No campo da Comunicação, os enquadramentos determinam a produção de

notícias, que definem e constroem a realidade a partir de determinada visão. Assim, as

notícias “são um recurso social cuja construção limita um entendimento analítico da

vida contemporânea” (TUCHMAN, 1978, p. 215 apud PORTO, 2004, p. 79). Nesse

contexto, o enquadramento, entendido com uma “ideia central organizadora”, é um

modo de organizar o discurso através de práticas específicas, construindo uma

determinada interpretação dos fatos.

É nesse sentido que Charaudaeau (2015) afirma que a notícia opera com um real

construído, a partir do filtro de um ponto de vista.
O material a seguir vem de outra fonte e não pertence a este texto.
Riboflavin biosynthesis, plants and bacteria, GTP => riboflavin/FMN/FAD (module M00125, partly present):
1) GTP <=> 2,5-Diamino-6-(5-phospho-D-ribosylamino)pyrimidin-4(3H)-one. GTP + 4 H2O <=> Formate + 2,5-Diamino-6-(5-phospho-D-ribosylamino)pyrimidin-4(3H)-one + 2 Orthophosphate (R00425, EC 3.5.4.25). Catalysed by GTP cyclohydrolase II: ZYRO0G13134g.
2) 2,5-Diamino-6-(5-phospho-D-ribosylamino)pyrimidin-4(3H)-one <=> 5-Amino-6-(5'-phosphoribosylamino)uracil. Reaction R03459. No gene of this genome is placed on this step.
3) 5-Amino-6-(5'-phosphoribosylamino)uracil <=> 5-Amino-6-(5'-phospho-D-ribitylamino)uracil. Reaction R03458. No gene of this genome is placed on this step.
4) 5-Amino-6-(5'-phospho-D-ribitylamino)uracil <=> 5-Amino-6-(1-D-ribitylamino)uracil. Reaction R07280. No gene of this genome is placed on this step.
5) New starting compound: D-Ribulose 5-phosphate <=> L-3,4-Dihydroxybutan-2-one 4-phosphate. D-Ribulose 5-phosphate <=> L-3,4-Dihydroxybutan-2-one 4-phosphate + Formate (R07281, EC 4.1.99.12). Catalysed by 3,4-dihydroxy 2-butanone 4-phosphate synthase: ZYRO0B06402g.
6) 5-Amino-6-(1-D-ribitylamino)uracil + L-3,4-Dihydroxybutan-2-one 4-phosphate <=> 6,7-Dimethyl-8-(D-ribityl)lumazine. 5-Amino-6-(1-D-ribitylamino)uracil + L-3,4-Dihydroxybutan-2-one 4-phosphate <=> 6,7-Dimethyl-8-(D-ribityl)lumazine + 2 H2O + Orthophosphate (R04457, EC 2.5.1.78). Catalysed by 6,7-dimethyl-8-ribityllumazine synthase: ZYRO0C03520g.
7) 6,7-Dimethyl-8-(D-ribityl)lumazine <=> Riboflavin. 2 6,7-Dimethyl-8-(D-ribityl)lumazine <=> Riboflavin + 5-Amino-6-(1-D-ribitylamino)uracil (R00066, EC 2.5.1.9). Catalysed by riboflavin synthase: ZYRO0D15532g.
8) Riboflavin <=> FMN. ATP + Riboflavin <=> ADP + FMN (R00549, EC 2.7.1.26). Catalysed by riboflavin kinase: ZYRO0A10164g.
9) FMN <=> FAD. ATP + FMN <=> Diphosphate + FAD (R00161, EC 2.7.7.2). Catalysed by FAD synthetase: ZYRO0B05280g.

Siroheme biosynthesis, glutamyl-tRNA => siroheme (module M00846, partly present):
1) L-Glutamyl-tRNA(Glu) <=> (S)-4-Amino-5-oxopentanoate. Reaction R04109. No gene of this genome is placed on this step.
2) (S)-4-Amino-5-oxopentanoate <=> 5-Aminolevulinate. Reaction R02272. No gene of this genome is placed on this step.
3) 5-Aminolevulinate <=> Porphobilinogen. Reaction R00036 (ZYRO0G07106g), as in step 2 of module M00868.
4) Porphobilinogen <=> Hydroxymethylbilane. Reaction R00084 (ZYRO0A10098g), as in step 3 of module M00868.
5) Hydroxymethylbilane <=> Uroporphyrinogen III. Reaction R03165 (ZYRO0A06138g), as in step 4 of module M00868.
6) Uroporphyrinogen III <=> Precorrin 2. 2 S-Adenosyl-L-methionine + Uroporphyrinogen III <=> 2 S-Adenosyl-L-homocysteine + Precorrin 2 (R03194, EC 2.1.1.107). Catalysed by uroporphyrin-III C-methyltransferase: ZYRO0B15774g.
7) Precorrin 2 <=> Sirohydrochlorin. Precorrin 2 + NAD+ <=> Sirohydrochlorin + NADH + H+ (R03947, EC 1.3.1.76). Catalysed by precorrin-2 dehydrogenase / sirohydrochlorin ferrochelatase: ZYRO0C05038g.
8) Sirohydrochlorin <=> Siroheme. Siroheme + 2 H+ <=> Fe2+ + Sirohydrochlorin (R02864, EC 4.99.1.4). Catalysed by precorrin-2 dehydrogenase / sirohydrochlorin ferrochelatase: ZYRO0C05038g.

Pantothenate biosynthesis, valine/L-aspartate => pantothenate (module M00119, partly present):
1) L-Valine <=> 3-Methyl-2-oxobutanoic acid. Reaction R01214 (ZYRO0G00396g), as in step 5 of module M00019.
2) 3-Methyl-2-oxobutanoic acid <=> 2-Dehydropantoate. 5,10-Methylenetetrahydrofolate + 3-Methyl-2-oxobutanoic acid + H2O <=> Tetrahydrofolate + 2-Dehydropantoate (R01226, EC 2.1.2.11). Catalysed by 3-methyl-2-oxobutanoate hydroxymethyltransferase: ZYRO0F14916g.
3) 2-Dehydropantoate <=> (R)-Pantoate. (R)-Pantoate + NADP+ <=> 2-Dehydropantoate + NADPH + H+ (R02472, EC 1.1.1.169). Catalysed by 2-dehydropantoate 2-reductase: ZYRO0C14168g.
Reaction sequence 71:
2. 5,10-Methylenetetrahydrofolate <=> 5,10-Methenyltetrahydrofolate. 5,10-Methylenetetrahydrofolate + NADP+ <=> 5,10-Methenyltetrahydrofolate + NADPH (R01220, EC 1.5.1.5). Catalysed by methylenetetrahydrofolate dehydrogenase (NADP+) / methenyltetrahydrofolate cyclohydrolase: U722_12335.
3. 5,10-Methenyltetrahydrofolate <=> 10-Formyltetrahydrofolate. 5,10-Methenyltetrahydrofolate + H2O <=> 10-Formyltetrahydrofolate + H+ (R01655, EC 3.5.4.9). Catalysed by methylenetetrahydrofolate dehydrogenase (NADP+) / methenyltetrahydrofolate cyclohydrolase: U722_12335.
4. 10-Formyltetrahydrofolate <=> Tetrahydrofolate. Reaction R00943. No gene of this genome is placed on this step.

Reaction sequence 72:
1. Pyruvate <=> (R)-2-Methylmalate. Reaction R07399. No gene of this genome is placed on this step.
2. (R)-2-Methylmalate <=> 2-Methylmaleate. (R)-2-Methylmalate <=> 2-Methylmaleate + H2O (R03896, EC 4.2.1.35). Catalysed by 3-isopropylmalate/(R)-2-methylmalate dehydratase large subunit: U722_13725; 3-isopropylmalate/(R)-2-methylmalate dehydratase small subunit: U722_13720.
3. 2-Methylmaleate <=> D-erythro-3-Methylmalate. 2-Methylmaleate + H2O <=> D-erythro-3-Methylmalate (R03898, EC 4.2.1.35). Catalysed by 3-isopropylmalate/(R)-2-methylmalate dehydratase large subunit: U722_13725; 3-isopropylmalate/(R)-2-methylmalate dehydratase small subunit: U722_13720.
4. D-erythro-3-Methylmalate <=> 2-Oxobutanoate. 2-Oxobutanoate + CO2 + NADH + H+ <=> D-erythro-3-Methylmalate + NAD+ (R00994, EC 1.1.1.85). Catalysed by 3-isopropylmalate dehydrogenase: U722_13730.

Reaction sequence 73:
1. Nitrate <=> Nitrite. Nitrite + Acceptor + H2O <=> Nitrate + Reduced acceptor (R00798, EC 1.7.99.-). Catalysed by nitrate reductase / nitrite oxidoreductase, alpha subunit: U722_18475; nitrate reductase / nitrite oxidoreductase, beta subunit: U722_18470; nitrate reductase gamma subunit: U722_18460.
2. Nitrite <=> Ammonia. Ammonia + 3 NAD+ + 2 H2O <=> Nitrite + 3 NADH + 3 H+ (R00787, EC 1.7.1.4). Catalysed by nitrite reductase [NAD(P)H] small subunit: U722_01800; nitrite reductase [NAD(P)H] large subunit: U722_01805. Alternatively: Ammonia + 3 NADP+ + 2 H2O <=> Nitrite + 3 NADPH + 3 H+ (R00789, EC 1.7.1.4). Catalysed by nitrite reductase [NAD(P)H] small subunit: U722_01800; nitrite reductase [NAD(P)H] large subunit: U722_01805.

Reaction sequence 74:
1. Triacylglycerol <=> 1,2-Diacyl-sn-glycerol. Triacylglycerol + H2O <=> 1,2-Diacyl-sn-glycerol + Fatty acid (R02250, EC 3.1.1.3). Catalysed by triacylglycerol lipase: U722_01555.
2. 1,2-Diacyl-sn-glycerol <=> 1-Acylglycerol. 1,2-Diacyl-sn-glycerol + H2O <=> 1-Acylglycerol + Fatty acid (R02687, EC 3.1.1.3). Catalysed by triacylglycerol lipase: U722_01555.
3. 1-Acylglycerol <=> Glycerol. Reaction R01351. No gene of this genome is placed on this step.
One subsystem of 664662.50 (emmamglass/PATHGENN), a genome-scale metabolic model of Borreliella bavariensis: 4 reactions and 4 genes.
The model file names no subsystems; reactions are grouped by the subsystem or pathway that their identifiers have in BiGG, VMH, KEGG or MetaCyc.

reaction | equation | compartment | EC | gene rule | PMID
UDP-N-acetylmuramate:L-alanine ligase (ADP-forming) | L-Alanine + UDP-MurNAc + ATP → UDP-N-acetylmuramoyl-L-alanine + ADP + Phosphate + H+ | cytosol | 6.3.2.8 | bga:BG0842 | -
UDP-N-acetylmuramoyl-L-alanine:D-glutamate ligase(ADP-forming) | D-Glutamate + UDP-N-acetylmuramoyl-L-alanine + ATP → UDP-N-acetylmuramoyl-L-alanyl-D-glutamate + ADP + Phosphate + H+ | cytosol | 6.3.2.9 | bga:BG0598 | -
Glutamate Racemase | L-Glutamate ⇌ D-Glutamate | cytosol | 5.1.1.3 | bga:BG0101 | -
D-Glutamine amidohydrolase | D-Glutamine + H2O → NH3 + D-Glutamate | cytosol | 3.5.1.2, 3.5.1.35, 3.5.1.38 | hht:F506_08165 | -

Subsystem: D-Glutamine and D-glutamate metabolism
Reactions with no subsystem in Bacteroides eggerthii (metagenomic species pangenome msp_0036) (part 2 of 3)
Subsystem of Gut microbiome atlas model msp_0036, a genome-scale metabolic model of Bacteroides eggerthii (metagenomic species pangenome msp_0036). It holds 513 reactions.

reaction | equation | compartment | EC | gene rule | PMID
D-Mannose-6-phosphate ketol-isomerase | D-mannose-6-phosphate ⇌ D-fructose-6-phosphate | cytosol | 5.3.1.8 | - | -
Pyrophosphate:D-fructose-6-phosphate 1-phosphotransferase | PPi + D-fructose-6-phosphate → Phosphate + H+ + D-fructose-1,6-bisphosphate | cytosol | 2.7.1.90 | - | -
D-Glucose-6-phosphate ketol-isomerase | D-glucose-6-phosphate ⇌ D-fructose-6-phosphate | cytosol | 5.3.1.9 | - | -
trans-1,2-dihydrobenzene-1,2-diol:NADP+ oxidoreductase | NADP + trans-1,2-Dihydrobenzene-1,2-diol → NADPH + H+ + Catechol | cytosol | 1.3.1.20 | - | -
1L-myo-Inositol-1-phosphate lyase (isomerizing) | Inositol 1-phosphate ⇌ D-glucose-6-phosphate | cytosol | 5.5.1.4 | - | -
Glycerophosphodiester glycerophosphohydrolase | H2O + Glycerophosphodiester → Alcohol + Glycerol-3-phosphate | cytosol | 3.1.4.46 | - | -
thiol-containing-reductant:hydroperoxide oxidoreductase | H2O + Alcohol + R-S-S-R → 2 RSH + ROOH | cytosol | 1.11.1.15 | - | -
thiol-containing-reductant:hydroperoxide oxidoreductase | 2 RSH + ROOH ⇌ H2O + ROH + R-S-S-R | cytosol | 1.11.1.15 | - | -
G3POA_BS | Glycerol-3-phosphate + 0.1 Palmitoyl-CoA + 0.03 strcoa + 0.03 Myristoyl-CoA + 0.07 fa11coa + 0.17 fa12coa + 0.01 fa1coa + 0.2 fa3coa + 0.34 fa4coa + 0.05 fa6coa ⇌ CoA + 0.01 1ag3p_BS | cytosol | 2.3.1.15 | - | -
glycerol-3-phosphate O-acyltransferase | Glycerol-3-phosphate + 0.1 Palmitoyl-CoA + 0.03 strcoa + 0.03 Myristoyl-CoA + 0.07 Iso-C17:0 CoA + 0.17 Anteiso-C17:0 CoA + 0.01 Iso-C14:0 CoA + 0.2 Iso-C15:0 CoA + 0.34 Anteiso-C15:0 CoA + 0.05 Iso-C16:0 CoA ⇌ CoA + 0.01 1ag3p_BS | cytosol | 2.3.1.15 | - | -
glycerol-3-phosphate acyltransferase (C12:0) | Glycerol-3-phosphate + Dodecanoyl-ACP → ACP + 1-dodecanoyl-sn-glycerol 3-phosphate | cytosol | 2.3.1.15 | - | -
1-tetradec-7-enoyl-sn-glycerol 3-phosphate O-acyltransferase (n-C14:1) | Tetradecenoyl-ACP + 1-tetradec-7-enoyl-sn-glycerol 3-phosphate ⇌ ACP + 1,2-ditetradec-7-enoyl-sn-glycerol 3-phosphate | cytosol | 2.3.1.51 | - | -
1-octadec-7-enoyl-sn-glycerol 3-phosphate O-acyltransferase (n-C18:1) | Octadecenoyl-ACP + 1-octadec-11-enoyl-sn-glycerol 3-phosphate ⇌ ACP + 1,2-dioctadec-11-enoyl-sn-glycerol 3-phosphate | cytosol | 2.3.1.51 | - | -
glycerol-3-phosphate acyltransferase (C14:1) | Glycerol-3-phosphate + Tetradecenoyl-ACP ⇌ ACP + 1-tetradec-7-enoyl-sn-glycerol 3-phosphate | cytosol | 2.3.1.15 | - | -
glycerol-3-phosphate acyltransferase (C18:1) | Glycerol-3-phosphate + Octadecenoyl-ACP ⇌ ACP + 1-octadec-11-enoyl-sn-glycerol 3-phosphate | cytosol | 2.3.1.15 | - | -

Ou seja, não é o retrato puro e bruto

do acontecido, mas sim um recorte a partir da visão e interpretação do fato.

Especialmente o editorial se caracteriza como “acontecimento comentado”,

reconhecendo seu engajamento na função política do jornal, já que tal gênero “se exerce

sobre um propósito que concerne exclusivamente ao domínio político e social”

(CHARAUDEAU, 2015, p. 235).

O ponto de vista pode ser expresso de diversas formas, desde a escolha de uma

foto representativa ao posicionamento mais declarado, pois “referir-se a um objeto é

apontar para um enunciador e para a posição em que seu ponto de vista ocupa no

discurso” (CORTEZ, 2013, p. 299). Assim, coloca a perspectiva de si e do outro no

discurso, por meio da orientação argumentativa em formas nominais, verbos e a própria

percepção na formação de sentido. A autora afirma que através de um mecanismo

textual-discursivo, “o locutor apreende e apresenta os objetos de discurso para fazer

valer seu ponto de vista em meio ao ponto de vista de outros enunciadores” (p. 294).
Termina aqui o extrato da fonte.